Ify mendudukan diri lalu mengambil beberapa buku
tulis dan alat tulis yang berada di dalam tas miliknya.
“Em.. Halo gue Sivia.” Sivia mengulurkan tangannya
sambil tersenyum.
“If.. Em Fika maksudnya.” Ify menyambut uluran tangan
Sivia lalu tersenyum kikuk. Sivia hanya mengangguk perlahan.
Ify hanya menghela nafas pelan. Ia berharap untuk
dapat segera menemukan Ata agar dia bisa bebas melakukan apa saja tanpa dibawah
pengawasa U-Corp, perusahaan milik keluarganya.
***
Rio masih menikmati alunan lagu yang keluar dari headshetnya. Dengan segera ia mengambil laptop di dalam tasnya. Memanfaatkan
waktu yang ada selagi jam kosong untuk melacak keberadaan Ata Cilla di Vinter.
Rio merasakan ada seseorang yang duduk disampingnya.

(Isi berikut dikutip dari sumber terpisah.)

Genes (724): A1BG, A2M, ABHD10, ABHD14B, ACAA2, ACAT1, ACAT2, ACO2, ACOT7, ACP1, ACTB, ACTC1, ACTG1, ACTN4, ACTR1A, ACTR3C, ADD1, ADD2, ADIRF, ADISSP, ADK, ADSL, AHCY, AHNAK, AHSG, AHSP, AK1, AK2, AKAP12, AKR1B1, AKR7A2, ALAD, ALB, ALDH16A1, ALDH1A1, ALDH2, ALDH6A1, ALDH7A1, ALDOA, ALDOC, AMPH, ANK1, ANXA1, ANXA2, ANXA5, ANXA6, ANXA7, AP2A1, AP2B1, APEH, APOA1, APOA2, APOA4, APOC1, APOC2, APOC3, APOD, APOE, APOH, APRT, ARF1, ARG1, ARHGDIA, ARHGDIB, ARPC5L, ASRGL1, ATIC, ATOX1, ATP1A3, ATP1B1, ATP5F1A, ATP5F1B, ATP5F1C, ATP5F1D, ATP5IF1, ATP5ME, ATP5MG, ATP5PD, ATP5PF, ATP5PO, ATP6V1A, ATP6V1B2, ATP6V1E1, ATP6V1F, ATP6V1G1, AZGP1, B2M, BASP1, BCAN, BCAS1, BID, BIN1, BLMH, BLVRA, BLVRB, BOLA2, BPGM, BSN, C1QBP, C3, C4B, C9orf40, CA1, CA2, CA3, CADM2, CALD1, CALM3, CALML5, CALR, CAND1, CAP1, CAP2, CAPG, CAPN1, CAPNS1, CAPZA1, CAPZA2, CAPZB, CARHSP1, CARM1, CASP14, CAST, CAT, CBR1, CBR3, CCK, CCS, CCT2, CCT3, CCT4, CCT5, CCT6A, CCT7, CCT8, CDC42EP4, CDSN, CDV3, CFB, CFH, CFHR1, CFI, CFL1, CFL2, CHCHD2, CHCHD3, CHCHD6, CHL1, CHMP4B, CILP, CKB, CKMT1A, CLCF1, CLIC1, CLTA, CLTB, CLTC, CLU, CMPK1, CNP, CNPY3, CNRIP1, CNTN1, COL1A1, COL1A2, COPS3, COPS4, CORO1A, COX4I1, COX5A, COX5B, COX6B1, COX7A2, COX7A2L, COXFA4L3, CPLX1, CPLX2, CRCT1, CRLF3, CRMP1, CRYAB, CRYM, CRYZ, CSRP1, CST3, CSTA, CSTB, CTBP1, CTSB, CTSD, CUTA, CYB5A, CYCS, DBI, DBNL, DCD, DCTN2, DDAH1, DDAH2, DDI2, DDT, DEFA3, DLAT, DLD, DMTN, DNAJB2, DNM1, DNPH1, DPP3, DPYSL2, DPYSL3, DPYSL5, DSC1, DSC3, DSG1, DSP, DSTN, DTYMK, DYNC1I1, DYNC1I2, DYNLL1, DYNLL2, DYNLRB1, ECHS1, EIF2S3B, EIF4B, EIF4H, EIF5A, EIF6, ENO1, ENO2, ENOPH1, ENPP6, ENSA, EPB41, EPB41L3, EPB42, EPN1, ERMN, ERP29, ESD, ETFA, ETFB, F2, FABP3, FABP5, FAH, FBP1, FGA, FGB, FGG, FH, FKBP1A, FLNA, FLOT1, FLOT2, FN1, FSCN1, FTH1, FTL, G6PD, GAP43, GAPDH, GATD3, GBP1, GC, GCLC, GCLM, GDA, GDI1, GDI2, GET3, GFAP, GFUS, GGCT, GLO1, GLOD4, GLRX, GLRX3, GLS, GLTP, GLUD1, GLUL, GMFB, GMPR, GNB1, GNB2, GOT1, GOT2, GPNMB, GPX1, GRHPR, GSTO1, GSTP1, GUK1, GYPA, H1-2, H1-4, H1-5, H2AC14, H2BC13, H3-3A, H3C1, H4C1, HADH, HADHA, HAGH, HAPLN2, HBA1, HBB, HBD, HBG1, HBG2, HBM, HBQ1, HBZ, HEBP1, HINT1, HK1, HMBS, HNRNPA1, HNRNPA2B1, HNRNPA3, HNRNPD, HNRNPH2, HNRNPK, HP, HPRT1, HPX, HSD17B4, HSP90AA1, HSP90AB1, HSP90B1, HSPA12A, HSPA1B, HSPA2, HSPA4, HSPA5, HSPA6, HSPA8, HSPA9, HSPB1, HSPB6, HSPD1, HSPE1, IDH3A, IGSF8, IMPA1, INA, IPO5, IPO9, ITGAM, ITIH1, ITIH4, JUP, KMT2A, KNG1, KPLCE, KPNB1, KPRP, KRT1, KRT2, KRT6B, L1CAM, LASP1, LCP1, LDHA, LDHB, LGALS1, LGALS7, LIN7C, LMNA, LSAMP, LSP1, LTA4H, LTF, LUM, LXN, LZIC, MAG, MAP1B, MAP2, MAP4, MAP6, MAPK1, MAPK1IP1L, MAPT, MARCKS, MARCKSL1, MBNL1, MBP, MDH1, MDH2, MIEN1, MIF, MOG, MPP1, MPST, MSN, MT3, MTPN, MTX2, MVP, MYH9, MYL12A, MYL6, NACA, NAP1L4, NAPA, NAPB, NAPRT, NCAM1, NCCRP1, NDRG1, NDRG2, NDUFA12, NDUFA2, NDUFA5, NDUFA6, NDUFA7, NDUFA8, NDUFAF2, NDUFB9, NDUFS4, NDUFS6, NDUFV2, NECAP1, NEDD8, NEFH, NEFL, NEFM, NFASC, NHERF1, NIPSNAP3A, NME1, NME2, NPM1, NPTN, NQO2, NRCAM, NRGN, NSF, NSFL1C, NUTF2, OGN, OLA1, OMG, ORM1, OXCT1, OXR1, P4HB, PA2G4, PACSIN1, PADI2, PAFAH1B1, PAFAH1B2, PAFAH1B3, PAICS, PALM, PARK7, PCBP1, PCMT1, PCNP, PCP4, PCSK1N, PDCD6IP, PDHA1, PDHB, PDIA3, PDIA6, PDXK, PEA15, PEBP1, PENK, PEPD, PF4, PFDN4, PFDN5, PFN1, PGAM1, PGD, PGK1, PGLS, PGM2, PHB1, PHB2, PHGDH, PHPT1, PIN1, PIP, PIP4K2A, PITHD1, PKIA, PKLR, PKM, PKP1, PLEC, PLIN3, PLP1, PMP2, PNP, POF1B, PPBP, PPIA, PPP1R1B, PPP1R7, PPP2CA, PPP2R1A, PPP3CA, PPP3R1, PRDX1, PRDX2, PRDX3, PRDX5, PRDX6, PRELP, PRPS1, PRSS3, PSMA1, PSMA2, PSMA3, PSMA4, PSMA5, PSMA6, PSMA7, PSMB1, PSMB2, PSMB4, PSMB5, PSMB6, PSMB7, PSMC1, PSMC3, PSMC4, PSMD11, PSMD14, PSMD2, PSMD5, PSMD9, PSME1, PSME2, PSMF1, PTGDS, PTMA, PTPA, PURA, PVALB, QDPR, RAD23A, RAD23B, RAN, RANBP1, RBM3, RBP4, REXO2, RIDA, RNH1, RPIA, RPLP1, RPLP2, RPS7, RSU1, RTN1, RTN3, RUVBL2, S100A1, S100A10, S100A11, S100A14, S100A4, S100A6, S100A7, S100A8, S100A9, S100B, SBSN, SCFD1, SCRN1, SDHA, SEC14L4, SELENBP1, SEMG1, SEPTIN11, SEPTIN2, SEPTIN3, SEPTIN5, SEPTIN6, SEPTIN7, SEPTIN8, SEPTIN9, SERPINA1, SERPINA3, SERPINB12, SERPINB4, SFPQ, SH3BGRL, SH3BGRL3, SH3GL2, SIRT2, SKP1, SLC4A1, SLURP1, SNAP25, SNAP91, SNCA, SNCB, SNCG, SNRPD3, SOD1, SOD2, SORD, SPP1, SPRR1A, SPRR1B, SPRR2A, SPTA1, SPTAN1, SPTB, SPTBN1, SRI, SSBP1, ST13, STIP1, STMN1, STMN2, STOM, STRAP, STX1A, STX1B, STXBP1, SUCLG1, SUGT1, SYN1, SYN2, SYN3, SYT1, TAGLN2, TAGLN3, TALDO1, TANGO2, TBCA, TBCEL, TCP1, TF, TGM1, TGM2, TGM3, THY1, TIMM9, TKT, TMOD1, TMOD2, TMSB10, TMSB4X, TNR, TPD52, TPD52L2, TPI1, TPM1, TPM3, TPM4, TPP1, TPPP, TPPP3, TPSAB1, TRIM28, TSC22D2, TTN, TTR, TUBA1A, TUBA1B, TUBA4A, TUBB, TUBB2A, TUBB3, TUBB4A, TUBB4B, TUBB6, TUBB8, TUFM, TXN, TXNL1, UBA1, UBA52, UBAC1, UBE2L3, UBE2L5, UBE2N, UBE2O, UBE2V1, UBE2V2, UBQLN1, UBXN1, UCHL1, UCHL3, UFM1, UQCRB, UQCRC1, UQCRC2, UQCRFS1, UQCRH, UROD, UROS, USP14, USP15, USP5, VAMP2, VCAN, VCP, VDAC1, VDAC2, VGF, VIM, VSNL1, WARS1, WDR1, YOD1, YWHAB, YWHAE, YWHAG, YWHAH, YWHAQ, YWHAZ, ZNF165
Column: 40035_2022_297_MOESM1_ESM.xlsx-Quantified_proteins-Gene_name
Caption: [26, 27] with the standard settings and using a reviewed Homo sapiens UniProtKB/Swiss-Prot proteome (20,43**1**)  Additional file 1. Proteomics dataset, quantified proteins

Genes (18): ACTG1, ALB, CA1, CALM3, CAT, ENO1, GAPDH, HBA1, HBB, HBD, HSPA8, KRT1, KRT2, PRDX1, PRDX2, SNCA, SOD1, TMSB4X
Column: 40035_2022_297_MOESM1_ESM.xlsx-Proteins_in_all_samples-Gene_name
Caption: [26, 27] with the standard settings and using a reviewed Homo sapiens UniProtKB/Swiss-Prot proteome (20,43**1**)  Additional file 1. Proteomics dataset, quantified proteins
Gene lists read by software from the paper's tables and supplementary files (Rummagene). Names were converted to human gene symbols, whatever the organism studied; row order is not kept.

Genes (1318): HNRNPU, NECTIN4, PKN2, KIRREL3, LHFPL3, PSD3, VPS54, APC, SPRY4, SPRR3, TIMP3, ELMO1, ARHGAP32, KCNT2, DENND5A, PLPPR1, UBR5, KIF5C, RBMS1, JMJD1C, CAMKMT, PRICKLE1, RASEF, CADPS2, CSMD2, SKIC3, KIDINS220, HNRNPH1, SHROOM3, TNRC6A, APCDD1, CDC42BPA, P3H2, TUBA4A, DSCAM, DCC, PHLDB3, SLC4A4, CNTN5, PRKN, DPH6, COL25A1, SEMA6D, SOX5, NTRK2, DAAM1, MBOAT7, SLC12A2, DSG2, RBFOX2, GRIK1, PLXNA4, ARMH4, CNTNAP2, STOX2, MLPH, PACRG, MAST4, GMDS, ARPC2, NIPBL, NDRG1, SRPK2, PCMTD1, BAZ2B, GTF2I, TUBB2B, EXT1, SLC4A7, TTC3, BCAS3, TCF4, RBM39, UBAP1, FMNL2, ANXA1, TANGO6, CAMK1D, NR2F1, NLGN4X, HCN1, PDSS2, SH3D19, RPL37A, OPCML, LENG8, LENG9, ERBB3, LRRC8A, RGL1, FGGY, CCNL1, TNKS2, IQGAP1, EXOC6B, SNX9, SPPL3, AUTS2, SPAG9, PEAK1, SRSF5, CADM2, CTNNA1, EXOC4, SUCO, HIF1A, MRTFA, P4HA1, ELOVL1, GPR173, COL16A1, ZFHX3, CUX1, AGBL1, ST14, CEP170, ZNF721, CD109, ARGLU1, POTEF, ERRFI1, TRAK1, BBS9, GPM6A, ASTN2, KATNBL1, SSBP2, COPA, SLIT3, THSD4, UGGT2, PKM, MDGA2, MYO1D, CPA4, VGLL4, PLEKHA5, ZFYVE16, ANXA2, SORCS2, KRT17, ACTN4, PAK3, RABGAP1, STIM1, CELSR1, UBA6, HDLBP, SLC22A23, CD9, PRMT8, SLC27A6, ELL2, SYTL4, CFAP20DC, GSG1L, XPO1, MEIS2, RASAL2, CACHD1, ZNF804B, REV3L, MKLN1, PDZRN4, OXSR1, SPINT2, BCLAF1, GRIK2, FDFT1, LMNA, IGF2BP3, PPP1R9A, POLA1, CNBD1, SHANK2, UBASH3B, SIPA1L1, EPB41, GOLGB1, CERCAM, SLC35F5, CACNA1D, ITFG1, EPN2, HECW2, SGCD, WDPCP, DYNC1H1, GRM1, KCNS3, NTM, TMED3, COLGALT2, COP1, UBE2E2, PLK2, CPEB2, RGS6, GULP1, FADS2, TMBIM1, CELF2, MSX2, MECOM, GPBP1, TMEM184A, JAG1, CCDC178, DACH1, FUT8, MALT1, PIK3C2A, BNIP3, PDS5B, LGALS3, GPR78, ATN1, GNAS, MGAT4C, ZNRF2, TTC17, MYH10, CFAP299, SEPTIN11, RELN, USH2A, XPR1, RAB10, AHNAK, KCNQ5, SIPA1L3, TMEM132D, ZNF385B, EIF4A2, IL1RAPL2, PNN, STK33, AHCYL2, CNTNAP5, CCSER1, FAF1, SCFD1, CCDC88A, CTSB, ID1, WSB1, MACC1, RGS7, USP47, STXBP5L, PARM1, PITPNC1, FBXL17, GSN, PCSK5, CDH13, IMMP2L, PTPN12, DCDC1, RBM5, NBEA, GLS, KRT23, LIMCH1, SLC6A15, MAP4, KRT7, FMN1, APBB2, ANKRD36, LHFPL6, GRM5, PALLD, TMBIM6, TFAP2A, AGTPBP1, ATP2B4, RBM25, RUFY3, RFX3, COL19A1, SC5D, MBOAT2, NAV3, RBPJ, DMD, HNRNPH3, ANKRD28, RBM26, ACTG1, NCOR1, VPS4B, LARGE1, UBE2D3, MORF4L2, CCDC14, PBX3, GPR137C, CREB3L2, EPHB1, MYRIP, MAP3K5, TAOK1, MAML3, ADGRB3, PLD3, LEF1, TAF15, NLGN1, PRKCE, KIF6, USP9Y, SEMA5A, CDKAL1, TNPO1, BCAT1, ITGBL1, FGF12, RTN3, ARHGEF28, GAREM1, SLC8A1, MTA3, TANC1, COL24A1, HNRNPDL, TPK1, FOCAD, HNRNPA1, NUFIP2, ZBTB4, MBD5, MYT1L, NRXN1, KRT8, CCDC7, MACF1, OLA1, RASGRF2, VPS13B, SERPINB11, SPRED1, STPG2, PUM2, LRRC4C, BBX, PLEKHG1, EP300, DST, TUSC3, RIT2, HNRNPD, NLGN4Y, MAP3K13, SMYD3, NTNG1, YWHAZ, ARHGAP24, ADGRE2, IQCM, QSOX1, NECTIN1, CCNI, DYRK1A, CADPS, FHIT, ZRANB2, PIK3C2G, PON2, LSAMP, MYOF, GOLGA4, MARK3, AKAP9, ESRP1, STT3B, KHDRBS2, PAG1, FOXP2, MAP7, ATP2B1, LUC7L3, CARD18, ATRNL1, HERC1, ASAP1, HTT, SLK, FAT4, ATRX, XKR6, RYR2, HSP90B1, JUND, ERO1A, SPATS2L, CDH18, GAP43, TMEM154, SCAPER, XIRP2, PGLYRP4, GRID1, VTI1A, PPP1R12A, CHD2, IL1RAPL1, PTCHD4, THSD7A, MYO3B, MARCHF1, FZD3, ITPR2, CLVS1, TMCC1, IRF2BP2, RB1CC1, NPEPPS, TMEM132B, SLC24A3, TPR, SENP6, CLASP1, PTPN13, CDH20, ARID1B, ARFIP1, PRKCB, SPOCK1, GRIP1, TRAPPC9, SYNE1, SLC9A9, INPP4B, PTPN3, CXADR, EFNA5, RORA, ANKRD44, THSD7B, IVL, PHLDA1, KCND2, THRB, TOM1L2, CLYBL, TRIO, GPRC5A, KSR2, CD47, YAP1, CCDC102B, KDM2A, BTBD7, DGKB, CLDN4, PSAP, GRB10, FILIP1L, JAKMIP2, KIF5B, ST6GALNAC5, CLASP2, STK32B, GRIK4, ZNF148, PAM, JUP, PPFIA2, PDGFC, INTS6, GPC6, FRAS1, ZNF536, CPNE4, ZNF770, GPM6B, NEBL, MYO16, SUGCT, HDAC2, UST, NHSL1, ASCC3, ATF7IP, MPRIP, RPL13, CPSF6, ZNF432, PRKG1, ACBD6, DMKN, PHF21A, TLN2, CHD7, ITPRID2, FAT3, KIF1B, ESR1, PCDH9, AFF3, FNDC3A, GPNMB, COL6A1, NCAM2, EBF1, STX16, CRACD, BNIPL, FMN2, ZEB1, ZNF638, PDS5A, MAML2, LRMDA, SNTB1, HSP90AA1, PDE7B, CECR2, ANKRD12, UBR3, SFPQ, ZFAND3, CNTN6, PTPRG, CADM1, HMGCR, PPM1E, ADAM10, KRT13, BRINP3, PDE1C, ZFHX4, TMEM117, FUT9, THADA, CPXM2, ABCA13, ARHGEF3, MYEF2, KRT19, SPATA16, PTPRD, SPNS2, SMARCA4, FIGN, PIEZO2, GABRB1, NDFIP2, KDM5B, HOOK2, PNISR, GLIS3, PLEKHA7, ARHGAP15, FCHSD2, STEAP1B, NCKAP5, GALNT17, ZNF91, LMBR1, DNAH3, FGF14, NHS, RARRES1, ZMYM2, BIRC6, MYO1E, LNX1, SERPINB13, C8orf34, ZBTB38, SMC5, FUBP1, RGL2, CD96, TPM1, FSD1L, HS3ST3A1, SEPTIN2, SEC31A, TOB1, SETD2, CDH6, N4BP2L2, GBF1, BMP5, HNRNPA3, LRBA, NELL1, MACROD2, EGFR, SLIT2, CALN1, GABRG3, DPYD, NALCN, GNB1, LRRC7, SLC35F4, RIPOR2, QTMAN, DOCK1, ENTREP2, FOXO3, SLC25A21, NOS1, PRAG1, MYO9A, CACNB2, DTNA, FER, ANKFN1, HNRNPC, ZNF117, DPYSL2, EIF3A, HERC4, TENT2, TFG, APLP2, MPZL2, ADAMTSL1, BHLHE40, NSD3, HIVEP3, KHDRBS1, PABPC1, LRRTM4, EPB41L4B, MIPOL1, EPHA6, PTPRF, RABGAP1L, DMXL2, CCNL2, TNIK, ST6GALNAC3, SOS1, KIAA1217, ADNP, HOOK3, CDK19, CD24, SYNE2, CNTN4, TLK1, USP24, FNBP4, SBF2, PCDH7, SIL1, TCF12, PDE10A, PCDH15, USP53, SLC6A6, CFTR, GLDN, CREB5, AFF4, RFX4, PPP1R1C, NCOA2, SF3B1, NRXN3, EHBP1, RUFY2, CEP128, FBXO11, RSRC1, GOLGA3, CACNA2D3, PARD3, ENDOD1, SNX29, SH3BP2, GLG1, ONECUT3, GLCE, NGLY1, ALCAM, EEF2, RUNX1, FNDC3B, MAN2A1, WWOX, GPATCH8, SEMA3D, SLC2A3, PTPRM, FRMD4B, TMEM232, SREBF2, PRRC1, CANX, FBN2, EPS8L2, PKHD1, ITM2B, USP9X, KIAA0232, TUBA1A, RAB11FIP1, KIF26B, RNF130, HDAC9, ANO2, TBC1D5, SDC1, CREBZF, LRIG1, ZFP36L1, KIAA0825, ANK3, HFM1, STRN3, MAP4K4, CACNA1A, TM9SF3, SLC39A11, C1GALT1, APP, TSC22D1, ENOX1, ARID2, TENM2, RHOBTB3, PUM1, ARID3A, SCD, RTN4, CDK14, KCNN2, PTPRT, FBXL4, CDH2, GFPT1, MSR1, SGCZ, PCNX1, SHISA6, CTNNA2, PDZD2, GSK3B, GNAQ, GRID2, KLF6, ROR2, COL1A2, PTBP2, FRMD4A, NES, DPYSL3, U2SURP, GALNT13, ROBO1, VCAN, KIF2A, KIAA1958, CCAR1, DNAH8, PTAR1, ENAH, CTTN, POU6F2, MNMIP1, MSI2, SYNPR, FBXW7, ASIC2, SLC2A1, TENM4, TRA2A, ZNF385D, HNRNPA2B1, NBAS, PBX1, TANC2, VIM, DOK6, SAT1, GAPDH, SETD5, BMPR2, ADGRL4, FRY, PARD3B, ELAVL2, FNBP1L, HSP90AB1, CMIP, PTPRE, MLLT10, OGT, ABCA5, ANKIB1, RFX7, SYT1, SORCS1, POLR2A, HMGN3, DDX17, KLHL20, ABCC4, SOX4, GREB1L, TPCN1, AKAP6, TBL1XR1, EIF4G3, NR6A1, ZIC2, ANK2, TP53BP1, FLNB, NAP1L1, CDH4, ZNF292, ALDH1A2, BANK1, IQCH, RDX, PGCKA1, ADCY2, FRYL, SRRM2, EPB41L4A, LYPD3, NCKAP1, FHOD3, SERINC5, PRRC2C, CCDC91, SNTG2, FHIP1A, CDH1, ADGRL2, ANO3, ATP8A1, KPNB1, PXDNL, EEA1, PPP2R2B, GPAT3, SLC38A1, AFDN, SLC1A3, TRPS1, ZIC1, FSTL5, PALM2AKAP2, TCERG1, PCM1, CSGALNACT1, ZEB2, LCMT1, CASP4, AOPEP, MYO5B, KANK1, KMT2A, OFD1, RASA1, TACSTD2, OSBPL8, RXFP1, LRRIQ1, YWHAE, PTK2, SLC35F3, SEMA3A, HMGCS1, KRT18, ZNF462, SVIL, ZDHHC14, INTU, CLIP4, BNC2, MPDZ, WDFY3, NOVA1, TMEM132C, CPEB4, MAGI1, VPS13C, ARID4B, S100A6, SEC24D, CHRM3, NCAM1, BTAF1, COPB1, IGFBP3, RBM6, MEST, ULK4, DOCK9, PTEN, KMT2C, DLG1, SYT4, ADM, CMTM8, SLC35F1, CLIP1, ASTN1, PTPRQ, OPRM1, ARHGAP5, UNC5C, NF1, PDE5A, QKI, DIAPH3, RNF149, CAMK2D, ZNF83, UBC, PCCA, SPEN, CBLB, CNOT2, SPINK5, TJP1, TMTC2, PPL, CAST, FGFR1, KCNJ6, ITIH5, HMCN1, PPP3CA, PAFAH1B1, STAG1, MIB1, ZCCHC7, RALYL, NCOA1, SACK1B, INSIG2, DPP6, HECW1, RBBP6, RTTN, SPIDR, SOX6, MSMO1, CPA6, TXNIP, WWC1, ZFPM2, RALGAPA2, PPP1R13L, PSPC1, HECTD4, PLCL1, SUPT3H, TBC1D22A, SETBP1, SPAG16, P4HB, PHACTR1, FYN, LINGO2, RDH13, MON2, CALR, CPQ, RIMS2, RLF, SYNGR2, ZNF804A, KCTD1, MAPK8, KLHL1, LCORL, LRCH3, OXR1, CLDN7, SUMF1, PTPRS, MAGI2, ARHGEF4, NEGR1, NKAIN2, CD81, PTH2R, SPINT1, UBE2K, R3HDM1, CAMTA1, FRMPD4, TRIM33, DAB1, TRPM3, BICD1, KMT2B, SLC2A13, LTBP1, ZSWIM6, CHD1, DDX5, SLMAP, CD59, BRWD1, CA10, NRP2, ITCH, PICALM, KIF13A, ATP9B, ANKRD17, SESN3, ARL8B, CTSD, SLC37A2, RARB, ZRANB3, PERP, PAN3, ANO4, ZSWIM5, COL11A1, PLCE1, CCDC171, TSPAN5, SERPINB2, AGAP1, GAD1, PHIP, CUL3, MED13L, AGBL4, NR2F2, ENSA, DSC2, BLTP1, NFIB, TRIM24, EEF1A1, KLK6, UBE3A, NEK7, PTPRN2, EMCN, NRCAM, ALK, BMP7, PIKFYVE, SLC44A5, GALNTL6, ERC1, SNTG1, ADGRV1, LRRFIP1, PLCB1, CACNA1C, GPHN, NRG1, ADAMTS20, ADAMTSL3, PKP4, GOLGA2, GRM8, BPTF, MGLL, ASH1L, PPP6R3, RASGEF1B, EPS8L1, MYCBP2, MYH14, CSMD1, SEMA6A, DUSP4, TOX3, HS6ST3, TRHDE, SDK1, IARS1, DNAH9, DPP10, POU3F2, TNC, NKD1, TSC22D2, TMEM131, FRMD5, TUT4, ZBTB7C, GPC5, TTC28, FREM2, CACNA2D1, ACIN1, GNAI1, KALRN, TENM3, CFAP54, SRSF11, CAPN2, RASSF7, HDAC4, RYK, SND1, UBE3C, KRT6A, IGF2BP2, CD44, FUS, NKTR, RAB1A, CDK13, ZBTB20, ZNRF3, SH3GLB2, GRHL1, TSHZ2, TMEM178B, PLXDC2, ADGRL3, KRT16, GRIN2B, ZMYM4, OSBPL10, GRIN2A, CSMD3, PKP1, TNFRSF19, PATJ, ZNF207, KTN1, ROR1, GRM7, RAD51B, TAFA2, PDE1A, EZR, ERC2, KAZN, SKAP1, NEFM, CHST11, CD46, KIAA0753, ERBIN, FBXL7, NUP210L, DLGAP1, PDE4B, UNC5D, RIMS1, PAXBP1, RGS17, DNAH14, MALRD1, TBCK, ACSL3, OGA, FAR1, DLEU7, AHNAK2, DNM3, ATP8A2, SMCHD1, MARCHF6, ADARB2, LPP, MAP2, GALNT10, ARB2A, SYTL1, TMEM45A, ACAP2, SON, ANO5, USP34, STK3, PROM2, ESRRG, NFIA, ACADVL, NKAIN3, HPSE2, CYP1A1, ANKS1B, ESYT2, ACOXL, FTO, GABRB3, MTUS2, ANKRD36C, CTNNB1, TYW1B, NALF1, CSTB, SEPTIN9, WAC, CPEB3, MEF2A, DIP2C, CHD9, DYNC2I1, LRRN1, MAP1B, SPTBN1, DCLK1, TNKS, ROBO2, SPOCK3, CAMSAP2, KCNIP4, DNAH11, RPS6KA3, GABBR2, CLSTN2, DENND1A, ZNF521, STX8, LDAF1, SAMD12, ETNK1, CLTC, LMNTD2, KRT5, RBFOX1, AKAP13, MYO6, ARIH1, HSPA5, F3, NAV2, NBEAL2, ERBB4, NIBAN2, PRKCA, TYW1, TAFA1, DLG2, CTNNA3, SLC20A1, ADAMTS19, NELL2, LDB2, LAMA2, PIP5K1A, EMP1, ADK, C6orf132, CDH12, KANSL1, ZBTB7A, UBE2E1, CEP290, SLC4A10, RYR3, EPAS1, EGLN3, SNX14, TSPAN14, SORCS3, TMC1, NYAP2, DUSP6, LUZP2, ZNF608, RERE, RSF1, NRG3, PDLIM5, PAPLN, NPAS3, USP6NL, PDZRN3, CALU, MCTP1, ARHGEF7, KCNMA1, LRP1B, YEATS2, DOCK3, DACH2, SACS, EML4, DLC1, LAMP1, MARCKS, DLGAP2, RRBP1, SLC28A3, ANKRD11, SCMH1, ZFR, GRN, PGK1, DSP, NAALADL2, KMT2E, UNC13C, COL14A1, TRIP12, CRYBG1, CEP112, DNAH12, BCAR3, CTNND2, PDE4D, TPRG1, LMO7, NFAT5, GPC1, MLLT3, PHF14, SYN3, EYS, PTPRK
Column: media-2.csv--gene_id; media-2.csv--gene_short_name

Paper: PMC12621850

Dengan segera ia menoleh kearah samping kanannya dan mengambil headshet yang menjuntai di telinga
kanannya.
“Lo siapa?” Gabriel menoleh kearah Rio lalu mengeryit
heran.
“Gue Steve. Steve Elnik.”
“Anak baru ya?” Gabriel memandang heran orang yang
didepannya ini.
“Apakah perkenalan tentang gue tadi didepan kurang
jelas? Sehingga lo masih nanya lagi?” Gabriel berdecak.
“Em.. sorry. Tadi gue lagi pakai headshet dan kurang memperhatikan sekitar.” Rio menggaruk
tengkuknya asal.
Gabriel hanya memandang Rio sebentar lalu memusatkan
kembali pada layar iPadnya.
“Gue Rio.”
Gabriel mendengus sebal. Tampaknya orang yang akan
menjadi teman sebangkunya selama di Vinter sangat menyebalkan.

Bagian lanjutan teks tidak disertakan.